There's a moment of nothing, and Lex groans.

"What's the point of it going all the way to the shoulders if it doesn't even cover the chest?" he asks, confused and audibly turned on.

"Well, the only perk of having barely any boobs is I don't have to wear bras, so I can afford some creativity."

"I like your breasts." His blunt honesty touches me, and my chest swells further.

"Thank you, but there isn't much to like."

"There's enough. And I'm discovering myself to be an ass man."

"Ah, then you got lucky."

"Several times already, yes." God, I love his quick and witty humor. "I like the pink one in the top left corner of the picture."

We talk for a little longer, and I'm the one who ends up cutting the call, arguing he can't know in advance everything I'm getting. He deserves to have a few surprises. Which he certainly will, as I nearly spend a thousand dollars there. But I'm kind of rich since I sold my app, so I rationalize the spending by telling myself it's a rare treat and it'll make two people very, very happy.

Later that day, Tammy and I are curled up on the couch, watching a romantic comedy. Once it's done, I leave for the bathroom to get ready for the night. When I return to my room, wearing my towel, I open my wardrobe to grab a shirt for the night, and my eyes drop to the shopping bags I cleverly handled so my roommate wouldn't see the very recognizable Victoria's Secret pink and black stripes.

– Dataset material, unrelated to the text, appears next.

Subversion of the actin cytoskeleton during viral infection
Subversion of the actin cytoskeleton during viral infection. Matthew P. Taylor, et al. Nat Rev Microbiol. ;9(6):427-439. PMC3229036, F2

E-cadherins, integrins or guanylyl-nucleotide-binding protein (G protein)-coupled receptors (GPCRs) activate SRC, which phosphorylates focal adhesion kinase 1 (FAK1). FAK1 promotes the formation of protrusive actin structures by activating RHO-family GTPases such as RAC1 and cell division cycle 42 (CDC42). The downstream effectors of RHO-family GTPases are: Wiscott–Aldrich syndrome protein (WASP)–WASP-family verprolin-homologous protein (WAVE) proteins, Diaphanous-related formins (mDIA proteins; also known as DRF or DIAPH proteins) and kinases such as PAKs and RHO-associated protein kinases (ROCKs). WASP–WAVE proteins stimulate the activation of the ARP2/3 complex. PAKs and ROCKs contribute to the formation of actin filaments by inactivating cofilin via phosphorylation of LIM domain kinases (LIMKs). mDIA stimulates the nucleation and extension of parallel actin filaments. RHOA is initially inactivated by integrin signalling via paxillin. Phosphoinositide 3-kinase (PI3K) is phosphorylated by SRC and then activates RHOA, leading to the formation of stress fibres. ABL tyrosine kinases negatively regulate the RHO–ROCK signalling pathway while activating RAC1 and WASP–WAVE (for reviews, see REFS ,). ROCK proteins also stimulate the phosphorylation of myosin regulatory light chain (MLC), thus contributing to the contractility of actin–myosin. Several viral proteins interact with this signalling machinery at multiple levels (see main text for details). Black arrows indicate direct phosphorylation or stimulation of the downstream molecule. Inhibitory or indirect interactions are shown as red or dotted lines, respectively. Stimulatory or modulatory interactions of viral proteins are indicated by black lines. Ad, adenoviruses; E4ORF4, early region ORF4 protein; EBNA2, EBV nuclear antigen 2; EBV, Epstein–Barr virus; F, fusion protein; HBV, hepatitis B virus; HPV, human papillomavirus; HSV, herpes simplex virus; HPIV-3, human parainfluenza virus 3; PRV, pseudorabies virus; RSV, Rous sarcoma virus; SV40, simian virus 40; VV, vaccinia virus;

Candidate Homo sapiens genes, from OCR of the figure and alias matching: CDH1, SRC, VV, F11, RAC1, CDC42, RHOA, ROCK1, ROCK2, LIMK1, LIMK2
Candidate Mus musculus genes, from OCR of the figure and alias matching: Cdh1, Src, Ad, F11, Rac1, Cdc42, Rhoa, Rock1, Rock2, Limk1, Limk2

After I lock my door, I take it all out. One by one, I fish my items out, admiring the fine quality of my new things. Delighted with my investment, I lay it all on my bed. I can't wait to see Lex's face as he discovers each of those ensembles.

I'm so eager for it that an idea blooms in my mind.

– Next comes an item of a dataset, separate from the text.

Pathway figure: Transcription Analysis of the THBS2 Gene through Regulation by Potential Noncoding Diagnostic Biomarkers and Oncogenes of Gastric Cancer in the ECM-Receptor Interaction Signaling Pathway: Integrated System Biology and Experimental Investigation
Paper: Transcription Analysis of the THBS2 Gene through Regulation by Potential Noncoding Diagnostic Biomarkers and Oncogenes of Gastric Cancer in the ECM-Receptor Interaction Signaling Pathway: Integrated System Biology and Experimental Investigation. Ali Barani, et al. Int J Genomics. 2023;2023:5583231. PMC10756743, F6
Text mining of the figure suggests these Homo sapiens genes: CD47, ADAMTS2, LRP1, THBS2, ADAMTSL1, ITGB1, ADAMTS12, MMP2, ADAMTS5

Caption: Protein-protein interaction analysis of THBS2 by STRING online database.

Maybe now would be a great time to thank him for the pic he so generously sent me. Trying not to overthink it, I impulsively grab the pink balconette bra and retro high-waisted panties he told me he liked. I hang my towel and slip the ensemble on. The bra's cut is so clever, it almost looks like I'm a solid B-cup. I glimpse at myself in the full-length mirror of my wardrobe, hesitating.

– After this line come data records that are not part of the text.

Organism: Homo sapiens
Source: CORUM
Purification: anti bait coimmunoprecipitation
Reference: PMID 9789013

Subunits (2):
- SMC1A (structural maintenance of chromosomes 1A): Structural maintenance of chromosomes protein 1A
- SMC3 (structural maintenance of chromosomes 3): Structural maintenance of chromosomes protein 3

Complex: SMC1-SMC3 complex
SMC1-SMC3 complex is required for metaphase progression in mitotic cells.
Functions: mitotic cell cycle; M phase; nucleus
FZD1
Organism: Homo sapiens
Protein name: Frizzled-1

Ligands in cell-cell communication lists:
- WNT5A (Protein Wnt-5a): listed by Baccin 2019 (via LIANA), CellCall (via LIANA), CellChatDB (via LIANA), CellChatDB v2, CellPhoneDB (via LIANA), CellTalkDB, Cellinker (via LIANA), ConnectomeDB2025, EMBRACE (via LIANA), Kirouac 2010 (via LIANA), LIANA consensus, LRdb, NicheNet v1, NicheNet v2, OmniPath ligrecextra, Pavlicev 2017, Qiao 2014, Ramilowski 2015, connectomeDB2020, iTALK; ncWNT signalling; secreted signaling; KEGG: hsa04310; secreted ligand; inferred from the human pair; literature supported; predicted; stimulation; PMID 10557084, 25605717
- WNT2 (Protein Wnt-2): listed by Baccin 2019 (via LIANA), CellCall (via LIANA), CellPhoneDB (via LIANA), CellTalkDB, ConnectomeDB2025, Kirouac 2010 (via LIANA), LRdb, NicheNet v1, NicheNet v2, OmniPath ligrecextra, Pavlicev 2017, Qiao 2014, Ramilowski 2015, connectomeDB2020, iTALK; secreted ligand; literature supported; predicted; stimulation; PMID 10557084
- WNT3 (Proto-oncogene Wnt-3): listed by Baccin 2019 (via LIANA), CellCall (via LIANA), CellPhoneDB (via LIANA), CellTalkDB, ConnectomeDB2025, EMBRACE (via LIANA), Kirouac 2010 (via LIANA), LRdb, NicheNet v1, NicheNet v2, OmniPath ligrecextra, Qiao 2014, Ramilowski 2015, connectomeDB2020, iTALK; secreted ligand; literature supported; predicted; stimulation; PMID 10557084, 28733458
- WNT7B (Protein Wnt-7b): listed by Baccin 2019 (via LIANA), CellCall (via LIANA), CellPhoneDB (via LIANA), CellTalkDB, ConnectomeDB2025, EMBRACE (via LIANA), LRdb, NicheNet v1, NicheNet v2, OmniPath ligrecextra, Pavlicev 2017, Qiao 2014, Ramilowski 2015, connectomeDB2020, iTALK; secreted ligand; literature supported; stimulation; PMID 15923619, 28733458
- WNT1 (Proto-oncogene Wnt-1): listed by CellCall (via LIANA), CellPhoneDB (via LIANA), CellTalkDB, ConnectomeDB2025, EMBRACE (via LIANA), Kirouac 2010 (via LIANA), LRdb, NicheNet v1, NicheNet v2, OmniPath ligrecextra, Pavlicev 2017, Ramilowski 2015, connectomeDB2020, iTALK; secreted ligand; inferred from the human pair; putative; predicted; stimulation; PMID 24032637, 21752258, 16936075, 22944199, 10557084, 15578921
- WNT3A (Protein Wnt-3a): listed by Baccin 2019 (via LIANA), CellCall (via LIANA), CellPhoneDB (via LIANA), CellTalkDB, ConnectomeDB2025, EMBRACE (via LIANA), LRdb, NicheNet v1, NicheNet v2, OmniPath ligrecextra, Pavlicev 2017, Ramilowski 2015, connectomeDB2020, iTALK; secreted ligand; literature supported; predicted; stimulation; PMID 10557084, 25605717, 28733458, 10601008, 11029007, 21078818
- MYOC (Myocilin): listed by Baccin 2019 (via LIANA), Cellinker (via LIANA), ConnectomeDB2025, EMBRACE (via LIANA), LIANA consensus, LRdb, NicheNet v2, OmniPath ligrecextra, Ramilowski 2015, connectomeDB2020, iTALK; secreted ligand; literature supported; PMID 19188438
- WNT4 (Protein Wnt-4): listed by CellCall (via LIANA), CellPhoneDB (via LIANA), CellTalkDB, ConnectomeDB2025, Kirouac 2010 (via LIANA), NicheNet v2, OmniPath ligrecextra; inferred from the human pair; stimulation; PMID 32103204, 31216173
- WNT5B (Protein Wnt-5b): listed by CellCall (via LIANA), CellChatDB (via LIANA), CellChatDB v2, ConnectomeDB2025, Kirouac 2010 (via LIANA), NicheNet v2, OmniPath ligrecextra; ncWNT signalling; secreted signaling; KEGG: hsa04310; inferred from the human pair; stimulation; PMID 25605717
- WNT10A (Protein Wnt-10a): listed by CellCall (via LIANA), ConnectomeDB2025, Kirouac 2010 (via LIANA), NicheNet v2, OmniPath ligrecextra, connectomeDB2020; secreted ligand; stimulation; PMID 28733458
- WNT11 (Protein Wnt-11): listed by CellCall (via LIANA), CellChatDB (via LIANA), CellChatDB v2, Kirouac 2010 (via LIANA), NicheNet v1, OmniPath ligrecextra; ncWNT signalling; secreted signaling; KEGG: hsa04310; predicted; stimulation
- WNT7A (Protein Wnt-7a): listed by CellCall (via LIANA), ConnectomeDB2025, Kirouac 2010 (via LIANA), NicheNet v1, OmniPath ligrecextra, connectomeDB2020; secreted ligand; predicted; stimulation; PMID 28733458
- WNT8A (Protein Wnt-8a): listed by Kirouac 2010 (via LIANA), NicheNet v1, NicheNet v2, OmniPath ligrecextra; predicted; stimulation
- WNT8B (Protein Wnt-8b): listed by Kirouac 2010 (via LIANA), NicheNet v1, NicheNet v2, OmniPath ligrecextra; predicted; stimulation
- WNT9A (Protein Wnt-9a): listed by ConnectomeDB2025, Kirouac 2010 (via LIANA), NicheNet v2, OmniPath ligrecextra; stimulation; PMID 28733458
- WNT16 (Protein Wnt-16): listed by Kirouac 2010 (via LIANA), NicheNet v2, OmniPath ligrecextra; stimulation
- WNT6 (Protein Wnt-6): listed by Kirouac 2010 (via LIANA), NicheNet v2, OmniPath ligrecextra; stimulation; PMID 12857724, 8717036
- WNT9B (Protein Wnt-9b): listed by Kirouac 2010 (via LIANA), NicheNet v2, OmniPath ligrecextra; stimulation
- WNT10B (Protein Wnt-10b): listed by NicheNet v1, NicheNet v2; predicted
- CELSR1 (Cadherin EGF LAG seven-pass G-type receptor 1): listed by NicheNet v1; predicted
- D-Mannose: listed by MetaLinksDB; metabolite binding; score 608
- FAT4 (Protocadherin Fat 4): listed by NicheNet v1; predicted
- L-Fucose: listed by MetaLinksDB; metabolite binding; score 608
- Palmitoleic acid: listed by MetaLinksDB; metabolite binding; score 608
- ROR1 (Inactive tyrosine-protein kinase transmembrane receptor ROR1): listed by OmniPath ligrecextra; stimulation
- ROR2 (Tyrosine-protein kinase transmembrane receptor ROR2): listed by OmniPath ligrecextra; stimulation
- RYK (Inactive tyrosine-protein kinase RYK): listed by OmniPath ligrecextra; stimulation
- Sodium: listed by MetaLinksDB; metabolite binding; score 557
- Sulfate: listed by MetaLinksDB; metabolite binding; score 499
- WNT2B (Protein Wnt-2b): listed by NicheNet v2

The outfit is gorgeous, but I'm not confident enough with my body to take a picture and send it to Lex. I know all too well that he's used to nudes from women with Victoria's Secret bodies rather than just the lingerie. When we first met in the elevator, that woman in the pic looked flawless, blonde, slender, with fantastic boobs, a toned stomach, and a bomb body. And he was unfazed by that nude back then. How the fuck will he react to me in my underwear, then? I'm nowhere near that level of perfection.

But he really likes me, doesn't he? He won't mind my flat chest and wide hips.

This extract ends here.